DATA EXTRACT section start

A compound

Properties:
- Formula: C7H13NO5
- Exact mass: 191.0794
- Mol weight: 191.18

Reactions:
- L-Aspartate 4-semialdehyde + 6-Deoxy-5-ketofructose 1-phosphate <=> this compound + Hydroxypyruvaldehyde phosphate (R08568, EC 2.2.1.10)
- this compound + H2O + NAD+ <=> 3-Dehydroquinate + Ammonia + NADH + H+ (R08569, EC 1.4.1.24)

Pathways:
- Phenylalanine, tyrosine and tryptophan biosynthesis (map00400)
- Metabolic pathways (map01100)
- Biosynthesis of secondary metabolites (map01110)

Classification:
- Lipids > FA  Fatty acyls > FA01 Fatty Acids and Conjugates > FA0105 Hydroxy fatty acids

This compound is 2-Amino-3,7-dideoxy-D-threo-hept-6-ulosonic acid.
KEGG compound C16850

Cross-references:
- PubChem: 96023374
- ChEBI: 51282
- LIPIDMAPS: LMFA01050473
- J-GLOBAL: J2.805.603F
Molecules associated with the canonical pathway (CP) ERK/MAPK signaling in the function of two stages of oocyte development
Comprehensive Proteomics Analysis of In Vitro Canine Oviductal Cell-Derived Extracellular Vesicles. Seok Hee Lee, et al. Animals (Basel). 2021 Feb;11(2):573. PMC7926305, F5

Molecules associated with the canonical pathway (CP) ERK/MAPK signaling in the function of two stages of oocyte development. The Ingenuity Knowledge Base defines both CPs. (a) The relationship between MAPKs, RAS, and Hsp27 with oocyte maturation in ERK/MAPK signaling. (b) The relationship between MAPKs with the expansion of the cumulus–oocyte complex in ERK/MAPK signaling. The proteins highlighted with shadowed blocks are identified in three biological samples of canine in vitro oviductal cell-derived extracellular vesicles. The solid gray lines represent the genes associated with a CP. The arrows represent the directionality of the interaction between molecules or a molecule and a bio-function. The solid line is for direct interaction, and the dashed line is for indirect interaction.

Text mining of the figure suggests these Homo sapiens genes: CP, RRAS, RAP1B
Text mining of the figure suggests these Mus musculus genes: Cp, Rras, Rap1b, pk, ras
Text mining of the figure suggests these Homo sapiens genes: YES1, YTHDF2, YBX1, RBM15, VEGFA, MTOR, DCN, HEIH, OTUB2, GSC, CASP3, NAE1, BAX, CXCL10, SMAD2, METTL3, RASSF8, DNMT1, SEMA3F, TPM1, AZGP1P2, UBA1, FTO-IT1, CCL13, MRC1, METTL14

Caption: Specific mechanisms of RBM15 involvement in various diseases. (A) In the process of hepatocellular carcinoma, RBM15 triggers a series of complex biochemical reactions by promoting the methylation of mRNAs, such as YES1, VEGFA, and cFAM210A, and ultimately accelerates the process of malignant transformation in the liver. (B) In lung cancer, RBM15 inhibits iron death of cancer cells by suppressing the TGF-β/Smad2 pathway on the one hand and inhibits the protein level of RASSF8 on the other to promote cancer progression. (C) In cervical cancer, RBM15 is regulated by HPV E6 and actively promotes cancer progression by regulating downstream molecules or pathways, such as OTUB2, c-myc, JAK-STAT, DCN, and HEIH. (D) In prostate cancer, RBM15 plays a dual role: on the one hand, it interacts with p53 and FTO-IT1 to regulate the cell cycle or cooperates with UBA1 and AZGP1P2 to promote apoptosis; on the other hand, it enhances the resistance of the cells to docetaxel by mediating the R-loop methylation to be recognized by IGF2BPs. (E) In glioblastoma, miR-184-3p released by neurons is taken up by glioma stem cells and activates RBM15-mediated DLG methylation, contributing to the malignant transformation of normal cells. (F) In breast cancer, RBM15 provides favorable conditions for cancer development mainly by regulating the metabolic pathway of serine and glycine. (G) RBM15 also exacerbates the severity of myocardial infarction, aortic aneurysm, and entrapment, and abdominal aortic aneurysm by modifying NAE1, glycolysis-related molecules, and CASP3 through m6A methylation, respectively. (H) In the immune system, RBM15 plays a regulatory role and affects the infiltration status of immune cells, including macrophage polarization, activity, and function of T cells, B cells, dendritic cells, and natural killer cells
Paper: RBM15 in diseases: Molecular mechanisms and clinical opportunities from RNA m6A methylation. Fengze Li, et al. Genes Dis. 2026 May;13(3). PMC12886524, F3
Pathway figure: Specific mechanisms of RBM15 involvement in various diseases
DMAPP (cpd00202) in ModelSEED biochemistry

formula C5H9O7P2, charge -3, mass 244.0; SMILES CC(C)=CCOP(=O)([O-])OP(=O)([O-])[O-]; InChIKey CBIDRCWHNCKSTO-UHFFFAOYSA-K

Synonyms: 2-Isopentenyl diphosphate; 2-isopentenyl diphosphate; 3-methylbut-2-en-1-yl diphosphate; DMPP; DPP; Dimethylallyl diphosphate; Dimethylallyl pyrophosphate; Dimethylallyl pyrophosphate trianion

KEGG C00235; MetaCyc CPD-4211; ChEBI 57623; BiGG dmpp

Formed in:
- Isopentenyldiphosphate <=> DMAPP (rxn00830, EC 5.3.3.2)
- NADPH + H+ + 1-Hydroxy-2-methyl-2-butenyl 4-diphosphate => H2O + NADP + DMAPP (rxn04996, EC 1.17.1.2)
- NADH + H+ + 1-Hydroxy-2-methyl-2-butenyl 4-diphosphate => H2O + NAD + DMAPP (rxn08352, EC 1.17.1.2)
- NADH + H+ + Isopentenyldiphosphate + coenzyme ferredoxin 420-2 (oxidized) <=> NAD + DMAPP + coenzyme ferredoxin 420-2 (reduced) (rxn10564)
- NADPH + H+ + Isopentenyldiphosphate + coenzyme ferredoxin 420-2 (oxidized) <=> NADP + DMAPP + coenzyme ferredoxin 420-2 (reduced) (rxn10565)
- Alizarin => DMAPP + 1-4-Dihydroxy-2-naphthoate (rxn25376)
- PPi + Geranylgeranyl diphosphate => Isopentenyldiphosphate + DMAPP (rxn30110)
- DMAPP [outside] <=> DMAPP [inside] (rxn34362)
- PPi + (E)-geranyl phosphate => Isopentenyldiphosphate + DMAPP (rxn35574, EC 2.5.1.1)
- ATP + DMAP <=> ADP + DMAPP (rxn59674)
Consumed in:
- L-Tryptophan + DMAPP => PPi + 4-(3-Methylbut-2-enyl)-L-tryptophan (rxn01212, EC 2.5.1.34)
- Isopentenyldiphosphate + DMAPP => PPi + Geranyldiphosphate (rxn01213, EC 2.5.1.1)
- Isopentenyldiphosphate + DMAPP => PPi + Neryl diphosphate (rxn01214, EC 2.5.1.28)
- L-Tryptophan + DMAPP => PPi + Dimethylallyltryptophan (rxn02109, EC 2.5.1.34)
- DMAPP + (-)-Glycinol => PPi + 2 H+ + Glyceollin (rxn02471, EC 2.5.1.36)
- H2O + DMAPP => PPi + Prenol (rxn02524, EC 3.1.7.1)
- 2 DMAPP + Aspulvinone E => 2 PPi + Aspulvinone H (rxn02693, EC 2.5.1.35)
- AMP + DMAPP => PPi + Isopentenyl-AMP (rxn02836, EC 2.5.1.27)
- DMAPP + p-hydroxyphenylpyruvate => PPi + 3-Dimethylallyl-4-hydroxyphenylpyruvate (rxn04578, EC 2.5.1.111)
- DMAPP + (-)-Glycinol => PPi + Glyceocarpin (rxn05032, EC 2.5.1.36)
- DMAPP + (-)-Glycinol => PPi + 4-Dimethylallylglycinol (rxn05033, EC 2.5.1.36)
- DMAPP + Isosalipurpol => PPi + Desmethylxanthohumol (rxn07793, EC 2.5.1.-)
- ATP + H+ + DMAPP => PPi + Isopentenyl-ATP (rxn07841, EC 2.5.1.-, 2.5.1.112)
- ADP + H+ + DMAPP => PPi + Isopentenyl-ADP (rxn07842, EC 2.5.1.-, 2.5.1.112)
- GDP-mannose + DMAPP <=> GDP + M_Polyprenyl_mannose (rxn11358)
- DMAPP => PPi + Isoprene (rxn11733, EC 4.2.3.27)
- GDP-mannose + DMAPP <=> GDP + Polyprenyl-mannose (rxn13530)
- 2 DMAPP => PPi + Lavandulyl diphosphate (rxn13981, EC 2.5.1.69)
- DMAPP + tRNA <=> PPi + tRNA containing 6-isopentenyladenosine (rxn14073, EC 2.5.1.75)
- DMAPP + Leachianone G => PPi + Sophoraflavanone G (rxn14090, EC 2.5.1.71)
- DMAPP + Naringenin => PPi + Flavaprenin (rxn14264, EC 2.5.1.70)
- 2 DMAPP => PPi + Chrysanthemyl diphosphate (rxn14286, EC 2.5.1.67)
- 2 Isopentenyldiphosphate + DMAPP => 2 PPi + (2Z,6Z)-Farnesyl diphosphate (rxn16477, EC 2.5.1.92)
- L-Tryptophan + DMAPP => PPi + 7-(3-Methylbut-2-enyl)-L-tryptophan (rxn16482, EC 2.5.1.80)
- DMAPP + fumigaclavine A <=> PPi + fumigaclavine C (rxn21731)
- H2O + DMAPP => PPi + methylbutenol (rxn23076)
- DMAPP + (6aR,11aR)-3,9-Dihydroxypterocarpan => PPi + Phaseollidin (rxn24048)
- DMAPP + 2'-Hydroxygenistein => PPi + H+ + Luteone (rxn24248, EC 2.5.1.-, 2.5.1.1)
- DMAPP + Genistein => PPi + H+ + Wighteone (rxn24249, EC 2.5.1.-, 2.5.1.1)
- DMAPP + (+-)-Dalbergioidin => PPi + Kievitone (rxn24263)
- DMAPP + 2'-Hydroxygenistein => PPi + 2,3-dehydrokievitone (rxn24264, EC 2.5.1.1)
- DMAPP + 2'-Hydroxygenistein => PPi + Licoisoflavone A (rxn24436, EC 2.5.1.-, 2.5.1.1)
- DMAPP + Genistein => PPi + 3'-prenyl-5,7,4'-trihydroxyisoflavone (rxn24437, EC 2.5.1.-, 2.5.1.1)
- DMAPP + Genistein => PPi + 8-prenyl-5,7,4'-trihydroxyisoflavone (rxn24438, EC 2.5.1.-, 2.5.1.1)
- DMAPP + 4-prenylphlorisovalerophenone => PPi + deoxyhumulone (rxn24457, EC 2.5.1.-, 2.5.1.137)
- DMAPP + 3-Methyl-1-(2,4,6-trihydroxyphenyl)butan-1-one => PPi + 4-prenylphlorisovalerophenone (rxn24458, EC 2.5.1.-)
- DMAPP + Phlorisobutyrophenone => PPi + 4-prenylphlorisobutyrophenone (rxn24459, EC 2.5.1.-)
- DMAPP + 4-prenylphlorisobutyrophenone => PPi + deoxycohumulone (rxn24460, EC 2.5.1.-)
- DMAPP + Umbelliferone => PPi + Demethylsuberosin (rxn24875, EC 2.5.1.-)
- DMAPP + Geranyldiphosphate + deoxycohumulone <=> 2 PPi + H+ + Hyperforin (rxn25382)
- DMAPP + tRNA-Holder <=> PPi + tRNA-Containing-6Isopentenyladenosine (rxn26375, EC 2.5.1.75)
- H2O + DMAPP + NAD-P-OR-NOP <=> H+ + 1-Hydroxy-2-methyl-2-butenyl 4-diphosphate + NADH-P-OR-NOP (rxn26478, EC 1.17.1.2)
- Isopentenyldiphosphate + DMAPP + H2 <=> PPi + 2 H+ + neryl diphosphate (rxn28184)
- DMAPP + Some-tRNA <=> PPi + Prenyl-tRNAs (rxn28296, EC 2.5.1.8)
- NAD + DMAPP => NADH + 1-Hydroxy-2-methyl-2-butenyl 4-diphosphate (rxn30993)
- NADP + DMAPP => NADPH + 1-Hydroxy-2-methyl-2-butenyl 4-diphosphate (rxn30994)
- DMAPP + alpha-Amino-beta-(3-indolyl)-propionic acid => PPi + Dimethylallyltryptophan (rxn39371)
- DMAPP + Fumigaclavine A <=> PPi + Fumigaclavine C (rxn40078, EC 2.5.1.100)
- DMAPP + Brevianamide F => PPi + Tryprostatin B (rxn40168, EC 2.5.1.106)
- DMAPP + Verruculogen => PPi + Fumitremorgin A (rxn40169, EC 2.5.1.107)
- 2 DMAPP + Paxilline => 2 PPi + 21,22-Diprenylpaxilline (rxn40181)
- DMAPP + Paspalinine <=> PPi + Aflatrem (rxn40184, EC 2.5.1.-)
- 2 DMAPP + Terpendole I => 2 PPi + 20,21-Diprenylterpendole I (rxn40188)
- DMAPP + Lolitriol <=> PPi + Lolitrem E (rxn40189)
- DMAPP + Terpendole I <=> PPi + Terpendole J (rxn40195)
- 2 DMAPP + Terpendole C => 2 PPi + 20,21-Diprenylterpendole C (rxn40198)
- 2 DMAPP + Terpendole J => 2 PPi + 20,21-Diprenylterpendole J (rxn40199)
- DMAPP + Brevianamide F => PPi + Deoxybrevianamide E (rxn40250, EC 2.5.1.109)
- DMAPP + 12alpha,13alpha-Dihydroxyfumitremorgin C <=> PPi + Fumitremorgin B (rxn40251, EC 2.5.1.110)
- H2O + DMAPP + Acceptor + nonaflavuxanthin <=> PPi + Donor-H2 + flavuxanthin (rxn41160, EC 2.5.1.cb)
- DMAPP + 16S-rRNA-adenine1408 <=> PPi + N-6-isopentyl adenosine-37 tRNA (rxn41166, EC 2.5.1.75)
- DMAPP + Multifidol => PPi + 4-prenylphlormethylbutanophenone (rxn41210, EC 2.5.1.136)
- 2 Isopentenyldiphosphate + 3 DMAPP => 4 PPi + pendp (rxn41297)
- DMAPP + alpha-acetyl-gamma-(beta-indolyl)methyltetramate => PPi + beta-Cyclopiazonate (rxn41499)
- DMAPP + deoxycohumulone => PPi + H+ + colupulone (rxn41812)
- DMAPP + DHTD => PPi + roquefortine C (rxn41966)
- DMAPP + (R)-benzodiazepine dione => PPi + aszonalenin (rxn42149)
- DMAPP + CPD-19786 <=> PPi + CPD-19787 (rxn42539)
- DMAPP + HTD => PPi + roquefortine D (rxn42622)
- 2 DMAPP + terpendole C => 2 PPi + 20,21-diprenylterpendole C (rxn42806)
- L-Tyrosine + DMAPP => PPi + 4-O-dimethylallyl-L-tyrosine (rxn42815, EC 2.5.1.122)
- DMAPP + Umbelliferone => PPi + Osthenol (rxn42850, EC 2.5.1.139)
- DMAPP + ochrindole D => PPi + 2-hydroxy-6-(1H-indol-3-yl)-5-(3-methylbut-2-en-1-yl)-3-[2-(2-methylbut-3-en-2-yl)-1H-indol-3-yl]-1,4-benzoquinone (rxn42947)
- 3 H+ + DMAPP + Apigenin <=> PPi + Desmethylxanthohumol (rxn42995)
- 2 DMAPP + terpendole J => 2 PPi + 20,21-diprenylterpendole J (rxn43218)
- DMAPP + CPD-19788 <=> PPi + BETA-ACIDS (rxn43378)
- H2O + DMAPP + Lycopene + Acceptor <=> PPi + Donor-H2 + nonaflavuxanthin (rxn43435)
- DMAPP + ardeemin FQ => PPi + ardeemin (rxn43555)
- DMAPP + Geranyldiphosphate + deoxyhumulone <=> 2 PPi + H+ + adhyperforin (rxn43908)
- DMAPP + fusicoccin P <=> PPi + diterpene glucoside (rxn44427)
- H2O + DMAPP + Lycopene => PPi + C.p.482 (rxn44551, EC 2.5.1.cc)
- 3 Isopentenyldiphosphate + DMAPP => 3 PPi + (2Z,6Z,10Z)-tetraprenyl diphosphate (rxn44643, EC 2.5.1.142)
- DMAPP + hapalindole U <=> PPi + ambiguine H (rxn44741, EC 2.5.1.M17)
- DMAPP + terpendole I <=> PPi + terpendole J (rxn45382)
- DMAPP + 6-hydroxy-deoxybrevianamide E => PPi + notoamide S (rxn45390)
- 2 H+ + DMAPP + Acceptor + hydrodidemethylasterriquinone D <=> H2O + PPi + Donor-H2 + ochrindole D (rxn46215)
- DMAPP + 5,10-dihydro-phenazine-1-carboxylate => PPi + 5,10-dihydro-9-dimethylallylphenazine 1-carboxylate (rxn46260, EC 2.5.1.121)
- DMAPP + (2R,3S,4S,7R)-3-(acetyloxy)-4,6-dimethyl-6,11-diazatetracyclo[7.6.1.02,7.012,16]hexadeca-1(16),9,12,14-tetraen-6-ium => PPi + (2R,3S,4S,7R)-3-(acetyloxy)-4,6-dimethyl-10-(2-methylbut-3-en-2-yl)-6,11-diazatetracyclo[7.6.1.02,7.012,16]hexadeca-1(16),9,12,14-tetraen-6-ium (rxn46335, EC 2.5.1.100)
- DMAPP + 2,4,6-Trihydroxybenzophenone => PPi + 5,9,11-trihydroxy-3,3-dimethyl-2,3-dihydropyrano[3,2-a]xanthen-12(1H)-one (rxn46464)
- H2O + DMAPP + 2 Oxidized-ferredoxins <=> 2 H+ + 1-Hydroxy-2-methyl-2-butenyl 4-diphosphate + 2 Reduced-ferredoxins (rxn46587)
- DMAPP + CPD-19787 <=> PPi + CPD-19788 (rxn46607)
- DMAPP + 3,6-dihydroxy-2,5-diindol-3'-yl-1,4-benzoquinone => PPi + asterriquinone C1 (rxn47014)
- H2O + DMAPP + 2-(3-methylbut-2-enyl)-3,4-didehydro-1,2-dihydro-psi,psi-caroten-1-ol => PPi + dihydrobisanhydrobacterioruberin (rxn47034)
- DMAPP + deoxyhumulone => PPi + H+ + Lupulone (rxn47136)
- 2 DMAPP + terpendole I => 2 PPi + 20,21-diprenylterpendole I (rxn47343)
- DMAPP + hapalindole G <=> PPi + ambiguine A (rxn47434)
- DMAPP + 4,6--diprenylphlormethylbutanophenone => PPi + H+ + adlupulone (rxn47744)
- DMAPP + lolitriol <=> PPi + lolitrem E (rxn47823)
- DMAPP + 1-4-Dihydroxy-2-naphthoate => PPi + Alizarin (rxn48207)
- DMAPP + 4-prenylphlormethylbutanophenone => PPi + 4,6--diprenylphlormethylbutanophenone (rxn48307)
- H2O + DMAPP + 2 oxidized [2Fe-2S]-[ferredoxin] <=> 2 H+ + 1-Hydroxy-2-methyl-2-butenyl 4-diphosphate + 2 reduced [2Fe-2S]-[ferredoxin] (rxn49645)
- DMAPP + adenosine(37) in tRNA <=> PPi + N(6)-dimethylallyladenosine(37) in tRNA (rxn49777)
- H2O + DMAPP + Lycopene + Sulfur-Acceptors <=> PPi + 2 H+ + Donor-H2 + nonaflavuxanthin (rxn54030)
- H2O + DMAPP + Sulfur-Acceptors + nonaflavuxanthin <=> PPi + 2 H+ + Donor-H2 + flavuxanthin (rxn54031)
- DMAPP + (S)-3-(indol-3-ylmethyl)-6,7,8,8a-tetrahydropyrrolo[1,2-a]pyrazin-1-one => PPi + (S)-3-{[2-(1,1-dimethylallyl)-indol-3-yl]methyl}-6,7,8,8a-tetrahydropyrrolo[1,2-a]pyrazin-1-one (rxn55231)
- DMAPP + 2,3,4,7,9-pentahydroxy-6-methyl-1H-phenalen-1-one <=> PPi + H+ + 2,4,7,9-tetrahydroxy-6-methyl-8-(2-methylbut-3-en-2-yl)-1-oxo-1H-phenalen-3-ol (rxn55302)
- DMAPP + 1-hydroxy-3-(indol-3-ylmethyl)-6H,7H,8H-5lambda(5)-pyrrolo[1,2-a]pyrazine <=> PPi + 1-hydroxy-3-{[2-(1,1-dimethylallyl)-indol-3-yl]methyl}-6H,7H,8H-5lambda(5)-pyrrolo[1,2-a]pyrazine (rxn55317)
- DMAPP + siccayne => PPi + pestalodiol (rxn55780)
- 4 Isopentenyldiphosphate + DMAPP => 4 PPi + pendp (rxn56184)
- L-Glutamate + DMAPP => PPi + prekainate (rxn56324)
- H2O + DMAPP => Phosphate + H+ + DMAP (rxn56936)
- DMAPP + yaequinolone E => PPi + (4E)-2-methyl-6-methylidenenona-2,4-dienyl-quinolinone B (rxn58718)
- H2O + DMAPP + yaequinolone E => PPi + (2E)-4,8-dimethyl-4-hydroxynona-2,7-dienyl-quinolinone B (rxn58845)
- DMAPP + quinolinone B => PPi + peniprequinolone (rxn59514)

DATA EXTRACT section end

(EXERCISE DESCRIPTION)
Using the entries above, say how many lines include the word "yaequinolone", with no other output.

(REPLY TO THE TASK)
2